-- Given data follows --

Reaction: 4 PMF [side 1] + H(+) [side 2] + ADP [side 2] + phosphate [side 2] = 4 PMF [side 2] + ATP [side 2] + H2O [side 2]
Mass and charge balanced. Transport between compartments.

The same reaction in each source database:
- BiGG: ATP C10H12N5O13P3 [mitochondrion] + H2O H2O [mitochondrion] + 3 H+ [mitochondrion] = 4 H+ [cytosol] + ADP C10H12N5O10P2 [mitochondrion] + Phosphate [mitochondrion]
- BiGG: ATP C10H12N5O13P3 [mitochondrion] + H2O H2O [mitochondrion] + 3 H+ [mitochondrion] = ADP C10H12N5O10P2 [mitochondrion] + Phosphate [mitochondrion] + 4 H+ [im]
- BiGG: ATP C10H12N5O13P3 [mitochondrion] + H2O H2O [mitochondrion] + 3 H+ [mitochondrion] = ADP C10H12N5O10P2 [mitochondrion] + Phosphate [mitochondrion] + 4 H+ [i]
- BiGG: ATP C10H12N5O13P3 [cytosol] + 3 H+ [cytosol] + H2O H2O [cytosol] = ADP C10H12N5O10P2 [cytosol] + Phosphate [cytosol] + 4 H+ [extracellular]
- BiGG: ATP C10H12N5O13P3 [cytosol] + 3 H+ [cytosol] + H2O H2O [cytosol] = ADP C10H12N5O10P2 [cytosol] + Phosphate [cytosol] + 4 H+ [periplasm]
- BiGG: ADP C10H12N5O10P2 [cytosol] + Phosphate [cytosol] + 4 H+ [lysosome] = ATP C10H12N5O13P3 [cytosol] + 3 H+ [cytosol] + H2O H2O [cytosol]
- MetaCyc: ATP [inside] + H2O [inside] + 3 H+ [inside] <=> ADP [inside] + phosphate [inside] + 4 H+ [outside]
- ModelSEED: ADP [inside] + Phosphate [inside] + 4 H+ [outside] = H2O [inside] + ATP [inside] + 3 H+ [inside]
- ModelSEED: H2O [inside] + ATP [inside] + 3 H+ [inside] = ADP [inside] + Phosphate [inside] + 4 H+ [outside]
- VMH: 4 h [extracellular] + ADP [cytosol] + hydrogenphosphate [cytosol] => 3 h [cytosol] + Water [cytosol] + ATP [cytosol]
- VMH: 4 h [cytosol] + ADP [mitochondrion] + hydrogenphosphate [mitochondrion] => Water [mitochondrion] + 3 h [mitochondrion] + ATP [mitochondrion]
- VMH: ADP [mitochondrion] + hydrogenphosphate [mitochondrion] + 4 h [i] => Water [mitochondrion] + 3 h [mitochondrion] + ATP [mitochondrion]
- VMH: 4 h [periplasm] + ADP [cytosol] + hydrogenphosphate [cytosol] => 3 h [cytosol] + Water [cytosol] + ATP [cytosol]

Names: ATP synthase (four protons for one ATP); ATP synthase (four protons for one ATP) (periplasm); V-type ATPase, H+ transporting, lysosomal; F(1)-ATPase; ATP phosphohydrolase (H+-transporting); ATP synthase; ATPASE; ATPSYN-RXN.cd; ATPSYN-RXN.cm; ATPSYN-RXN.cn; ATPSYN-RXN.cp; ATPase; ATPsynthase-fourprotonsforoneATP; COUPLING FACTORS (F(O), F(1) AND CF(1)); F(0)F(1)-ATPase; F1-ATPase; FoF1-ATPase; H(+)-TRANSPORTING ATPASE; H(+)-transporting ATP synthase; H(+)-transporting ATPase; H+-transporting ATPase; H+-transporting two-sector ATPase; bacterial Ca2+/Mg2+ ATPase; coupling factors (F0, F1 and CF1); h(+)-transporting atp synthase; ATPSYN-RXN.ce; ATPSYN-RXN.cv; H(+)-transporting two-sector ATPase
EC numbers: 3.6.3.14 (Transferred entry: 7.1.2.2); 7.1.2.2 (H(+)-transporting two-sector ATPase)
Source identifiers: BiGG ATPS4m, BiGG ATPS4m_cho, BiGG ATPS4mi, BiGG ATPS4r, BiGG ATPS4rpp, BiGG ATPasel, MetaCyc ATPSYN-RXN, ModelSEED rxn08173, ModelSEED rxn10042, ModelSEED rxn27727, ModelSEED rxn38049, ModelSEED rxn38050, ModelSEED rxn38051, VMH ATPS4, VMH ATPS4m, VMH ATPS4mi, VMH ATPS4pp, VMH ATPS4r, VMH ATPS4rpp
MetaNetX MNXR153059
Reaction: Neryl diphosphate + Isopentenyl diphosphate <=> Diphosphate + 2-cis,6-cis-Farnesyl diphosphate
KEGG reaction R12638

Equation:
Neryl diphosphate + Isopentenyl diphosphate <=> Diphosphate + 2-cis,6-cis-Farnesyl diphosphate

Compounds:
  Diphosphate (C00013, H4P2O7)
  Isopentenyl diphosphate (C00129, C5H12O7P2)
  Neryl diphosphate (C02569, C10H20O7P2)
  2-cis,6-cis-Farnesyl diphosphate (C19760, C15H28O7P2)

Substrate-product pairs:
  Isopentenyl diphosphate / 2-cis,6-cis-Farnesyl diphosphate (RC00279)

Enzymes:
  nerylneryl diphosphate synthase (EC 2.5.1.142)
  (2Z,6Z)-farnesyl diphosphate synthase (EC 2.5.1.92)

Comment:
  the second step of two-step reaction (see R09633, R01659+R12638)
  the second step of three-step reaction (see R11940, R01659+R12638+R12639)
Compound: Malonylapiin
KEGG compound C05622
Also called: Apigenin 7-O-[beta-D-apiosyl-(1->2)-(6-malonyl-beta-D-glucoside)]

Properties
  Formula: C29H30O17
  Exact mass: 650.1483
  Mol weight: 650.54

Reactions
  Malonyl-CoA + Apigenin 7-O-[beta-D-apiosyl-(1->2)-beta-D-glucoside] <=> CoA + Malonylapiin (R04618, EC 2.3.1.115)

Pathways
  Flavone and flavonol biosynthesis (map00944)

Classification
  Lipids > PK  Polyketides > PK12 Flavonoids > PK1211 Flavones and Flavonols
  Phytochemical compounds > Flavonoids > Flavonoids > Flavones
  Glycosides > O-glycosides > Flavonoid glycosides > Flavones and flavonols

Cross-references
  PubChem: 7939
  NIKKAJI: J2.433.390F
Reaction: 1,2-Diacyl-sn-glycerol(20:5(5Z,8Z,11Z,14Z,17Z)/20:5(5Z,8Z,11Z,14Z,17Z)) (MNXM1091561) + Phosphatidylethanolamine(20:5(5Z,8Z,11Z,14Z,17Z)/18:3(6Z,9Z,12Z)) (MNXM1093906) = 1-20:5(5Z,8Z,11Z,14Z,17Z)-2-lysophosphatidylethanolamine (MNXM1091657) + Triacylglycerol (20:5(5Z,8Z,11Z,14Z,17Z)/20:5(5Z,8Z,11Z,14Z,17Z)/18:3(6Z,9Z,12Z)) (MNXM1094230)
Not balanced or not checked.
Compounds:
- 1,2-Diacyl-sn-glycerol(20:5(5Z,8Z,11Z,14Z,17Z)/20:5(5Z,8Z,11Z,14Z,17Z)) (MNXM1091561; biggM:12dgr205n3)
- Phosphatidylethanolamine(20:5(5Z,8Z,11Z,14Z,17Z)/18:3(6Z,9Z,12Z)) (MNXM1093906; biggM:pe205n3183n6)
- 1-20:5(5Z,8Z,11Z,14Z,17Z)-2-lysophosphatidylethanolamine (MNXM1091657; biggM:1agpe205)
- Triacylglycerol (20:5(5Z,8Z,11Z,14Z,17Z)/20:5(5Z,8Z,11Z,14Z,17Z)/18:3(6Z,9Z,12Z)) (MNXM1094230; biggM:tag205n3205n3183n6)

The same reaction in each source database:
- BiGG: 1-20:5(5Z,8Z,11Z,14Z,17Z)-2-lysophosphatidylethanolamine + Triacylglycerol (20:5(5Z,8Z,11Z,14Z,17Z)/20:5(5Z,8Z,11Z,14Z,17Z)/18:3(6Z,9Z,12Z)) = 1,2-Diacyl-sn-glycerol(20:5(5Z,8Z,11Z,14Z,17Z)/20:5(5Z,8Z,11Z,14Z,17Z)) + Phosphatidylethanolamine(20:5(5Z,8Z,11Z,14Z,17Z)/18:3(6Z,9Z,12Z))

Names: Phospholipid: diacylglycerol acyltransferase (20:5(5Z,8Z,11Z,14Z,17Z)/20:5(5Z,8Z,11Z,14Z,17Z)/18:3(6Z,9Z,12Z))

Source identifiers: BiGG PLDAGAT_EPA_EPA_GLNA_PE_15_c
MetaNetX MNXR161145
Sayer, C.; Bommer, M.; Isupov, M.; Ward, J.; Littlechild, J. Crystal structure and substrate specificity of the thermophilic serine:pyruvate aminotransferase from Sulfolobus solfataricus (2012), Acta Crystallogr. Sect. D, 68, 763-772.
Organisms: Saccharolobus solfataricus, Saccharolobus solfataricus P2
Substrates and products: L-serine + pyruvate -> 3-hydroxypyruvate + L-alanine [Saccharolobus solfataricus, Saccharolobus solfataricus P2]
Cofactors: pyridoxal 5'-phosphate (the structure of the protein is a homodimer that adopts the type I fold of pyridoxal 5'-phosphate-dependent aminotransferases. The structure reveals the PLP cofactor covalently bound in the active site to the active-site lysine in the internal aldimine form) [Saccharolobus solfataricus]
Subunits: homodimer [Saccharolobus solfataricus]
pH optimum: 7.3 (assay at) [Saccharolobus solfataricus]
Crystal structure: 1.8 A resolution. The structure of the Sulfolobus solfataricus enzyme is determined with an amino form of the cofactor pyridoxamine 5'-phosphate bound in the active site and in complex with gabaculine, an aminotransferase inhibitor. These structures show the changes in the enzyme active site during the course of the catalytic reaction [Saccharolobus solfataricus]

Sun, Y.; Li, W.; Shen, S.; Yang, X.; Lu, B.; Zhang, X.; Lu, P.; Shen, Y.; Ji, J. Loss of alanine-glyoxylate and serine-pyruvate aminotransferase expression accelerated the progression of hepatocellular carcinoma and predicted poor prognosis (2019), J. Transl. Med., 17, 390 .
Organisms: Homo sapiens
Natural substrates and products: L-serine + pyruvate -> 3-hydroxypyruvate + L-alanine
Substrates and products: the enzyme is also active as alanine-glyoxylate aminotransferase, EC 2.6.1.44
Function: malfunction (critical role of AGXT deletion during HCC progression, loss of AGXT expression is correlated with a poor prognosis and differentiation of HCC. Loss of AGXT expression promotes the malignant phenotypes of HCC cell lines); physiological function (role of AGXT in hepatocellular carcinoma (HCC) progression with effects of AGXT on cell cycle and apoptosis in HCC cells. The proportions of both early apoptotic and late apoptotic/necrotic cells increase as the expression of AGXT decreases)
Source tissue: Hep-G2 cell; hepatoma cell; Huh-7 cell; liver; enzyme differential quantitative expression analysis in liver and hepatocellular carcinoma (data from 327 livers and 385 HCC tissues), overview
Variants: siRNA enzyme knockdown in Huh-7 cells
Cloning: gene AGXT, quantitative real-time reverse transcription-PCR enzyme expression analysis
Application: diagnostics (loss of AGXT expression is correlated with a poor prognosis and differentiation of hepatocellular carcinoma (HCC))

Enzyme: EC 2.6.1.51: serine-pyruvate transaminase.
Synonyms: alanine:glyoxylate aminotransferase-1, Dm-Spat, hydroxypyruvate:L-alanine transaminase, isoenzyme 1 of histidine-pyruvate aminotransferase, serine:pyruvate aminotransferase, serine:pyruvate/alanine:glyoxylate aminotransferase, SPT, SPT/AGT, SPT10
BRENDA pathways: alanine metabolism; arginine metabolism; glutamate and glutamine metabolism; glycine metabolism; histidine metabolism; methionine metabolism; phenylalanine metabolism; serine metabolism; tryptophan metabolism; tyrosine metabolism
KEGG pathways: Alanine, aspartate and glutamate metabolism; Arginine and proline metabolism; Biosynthesis of secondary metabolites; Glycine, serine and threonine metabolism; Glyoxylate and dicarboxylate metabolism; Methane metabolism; Microbial metabolism in diverse environments; Phenylalanine metabolism; Phenylalanine, tyrosine and tryptophan biosynthesis; Tropane, piperidine and pyridine alkaloid biosynthesis; Tyrosine metabolism; Valine, leucine and isoleucine biosynthesis
MetaCyc pathways: L-alanine biosynthesis I; L-arginine degradation IX (arginine:pyruvate transaminase pathway); L-histidine degradation V; L-homophenylalanine biosynthesis; L-methionine degradation III; L-phenylalanine degradation III; L-serine biosynthesis II; L-tyrosine degradation III; formaldehyde assimilation I (serine pathway); glycine biosynthesis III; indole-3-acetate biosynthesis I; indolmycin biosynthesis; photorespiration I; photorespiration II; photorespiration III
Smith 1973, Protein: kidney bean, L. cv. Red Kidney
Ishikawa 1996, Names used: serine:pyruvate/alanine:glyoxylate aminotransferase; SPT/AGT; SPT10 (recombinant enzyme)
Oda 2000a, Names used: serine:pyruvate/alanine:glyoxylate aminotransferase [Rattus norvegicus]
Han 2002, Protein: Agxt (Q9W3Z3)
Han 2002, Names used: Dm-Spat
Sallach 1956, Protein: dog [Canis lupus familiaris]
Cheung 1968, Protein: var. Alaska
Noguchi 1976, Protein: Donryu strain [Rattus norvegicus, Rattus norvegicus Donryu]
Noguchi 1976, Names used: isoenzyme 1 of histidine-pyruvate aminotransferase [Rattus norvegicus]
Noguchi 1977, Protein: dog [Canis lupus familiaris]; mouse [Mus musculus]
Youngson 1982, Protein: rainbow trout
Oda 1996, Protein: human [Homo sapiens]
Oda 1996, Names used: serine:pyruvate/alanine:glyoxylate aminotransferase [Homo sapiens, Rattus norvegicus]; SPT/AGT [Homo sapiens, Rattus norvegicus]
Xue 1999, Protein: dog [Canis lupus familiaris]; human [Homo sapiens]; rabbit, Japanese white [Oryctolagus cuniculus]
Xue 1999, Names used: serine:pyruvate/alanine:glyoxylate aminotransferase [Homo sapiens, Rattus norvegicus, Oryctolagus cuniculus, Canis lupus familiaris]; SPT/AGT [Homo sapiens, Rattus norvegicus, Oryctolagus cuniculus, Canis lupus familiaris]
Ichiyama 2000, Protein: dog [Canis lupus familiaris]; human [Homo sapiens]
Oda 2000b, Names used: serine:pyruvate/alanine:glyoxylate aminotransferase; SPT/AGT
Sugiyama 2001, Names used: serine:pyruvate/alanine:glyoxylate aminotransferase; SPT/AGT
Uchida 2002, Names used: alanine:glyoxylate aminotransferase-1
Takayama 2003, Protein: bifunctional serine pyruvate/alanine:glyoxylate aminotransferase
Sayer 2012, Protein: agxT (Q97VM5) [Saccharolobus solfataricus, Saccharolobus solfataricus P2]
Sayer 2012, Names used: serine:pyruvate aminotransferase [Saccharolobus solfataricus]
Sun 2019, Protein: AGXT (P21549)
Sun 2019, Names used: AGXT; see also EC 2.6.1.44; serine-pyruvate aminotransferase
Organism: Homo sapiens
Category: Metabolite Pathway / Metabolic

## Description
Ioxaglic acid is an iodine-containing, low osmolality contrast agent. Ioxaglate is a molecule that consists of six iodine atoms and achieves water solubility by ionization; thus, it is a 3.0 ratio ionic agent. The low-osmolality of ioxaglic acid reduces the risk of adverse events. The occurrence of adverse reactions is more common after the use of high-osmolarity agents: about 15% with a high-osmolarity agent versus 3% with a low-osmolarity agent.

## Proteins
Solute carrier organic anion transporter family member 1B1 (SLCO1B1, Q9Y6L6)

## Compounds and other labels in the diagram
Liver

## References
PMID 29126136, PMID 10358072, PMID 10601278, PMID 10644574

Pathway: Ioxaglic acid Metabolism (SMP0126888, PW128501)
Extracellular Vesicle-Mediated Mitochondrial Reprogramming in Cancer
Extracellular Vesicle-Mediated Mitochondrial Reprogramming in Cancer. Roger Carles-Fontana, et al. Cancers (Basel). 2022 Apr;14(8):1865. PMC9032679, F2

Mitochondrial processes affected in cancer. (A) Summarizes key metabolic processes in mitochondria. Metabolites such as glucose, fatty acids (FA) and glutamine are transformed into pyruvate, FA-CoA and glutamate and enter the TCA and β-oxidation cycles taking place in the mitochondrial matrix. These processes are used by the ETC to pump protons into the intermembrane space creating a chemical gradient used by complex V to generate ATP in a process called OXPHOS. (B) Summarizes the role of the Bcl-2 family proteins in the mitochondrial intrinsic pathway. Briefly, apoptotic stimuli lead to the formation of the pores in the OMM by Bax and Bak releasing cytochrome c into the cytoplasm which triggers the caspase cascade inducing apoptosis. The antiapoptotic members of the Bcl-2 family inhibit this process. (C) Summarizes the four main mitochondrial dynamics processes: mitochondrial fusion and fission, mitophagy, internal cristae architecture, and mitochondrial intracellular trafficking. In cancer, all these mitochondrial activities are dysregulated to support cancer energetic and biosynthetic demands, as well as survival. Abbreviations used: TCA: tricarboxylic acid. ATP: adenosine triphosphate. ETC: electron transport chain. OXPHOS: oxidative phosphorylation. I: complex I. II: complex II. III: complex III. IV: complex IV. V: complex V. OMM: outer mitochondrial membrane. IMM: inner mitochondrial membrane. IMS: intermembrane space. MICOS: mitochondrial contact site and cristae organizing system. Figure created with BioRender.com (accessed on 31 March 2022).

Text mining of the figure suggests these Homo sapiens genes: SMAR, MFN1, MFN2, OPA1, OPA2, BAX
MNXR177098: RXN-8167.c

Reaction: glutarate = 2-oxoadipate
Not balanced or not checked.

The same reaction in each source database:
- ModelSEED rxn24659 (RXN-8167.c): 2-Oxoadipate = Glutarate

-- Given data concluded --

◆ Exercise instructions:
Word for word, restate the lines of the listing above starting at the line with "- ModelSEED: H2O" and ending at the line with "- VMH: 4 h [periplasm]", and nothing outside them.

◆ Answer for the task:
- ModelSEED: H2O [inside] + ATP [inside] + 3 H+ [inside] = ADP [inside] + Phosphate [inside] + 4 H+ [outside]
- VMH: 4 h [extracellular] + ADP [cytosol] + hydrogenphosphate [cytosol] => 3 h [cytosol] + Water [cytosol] + ATP [cytosol]
- VMH: 4 h [cytosol] + ADP [mitochondrion] + hydrogenphosphate [mitochondrion] => Water [mitochondrion] + 3 h [mitochondrion] + ATP [mitochondrion]
- VMH: ADP [mitochondrion] + hydrogenphosphate [mitochondrion] + 4 h [i] => Water [mitochondrion] + 3 h [mitochondrion] + ATP [mitochondrion]
- VMH: 4 h [periplasm] + ADP [cytosol] + hydrogenphosphate [cytosol] => 3 h [cytosol] + Water [cytosol] + ATP [cytosol]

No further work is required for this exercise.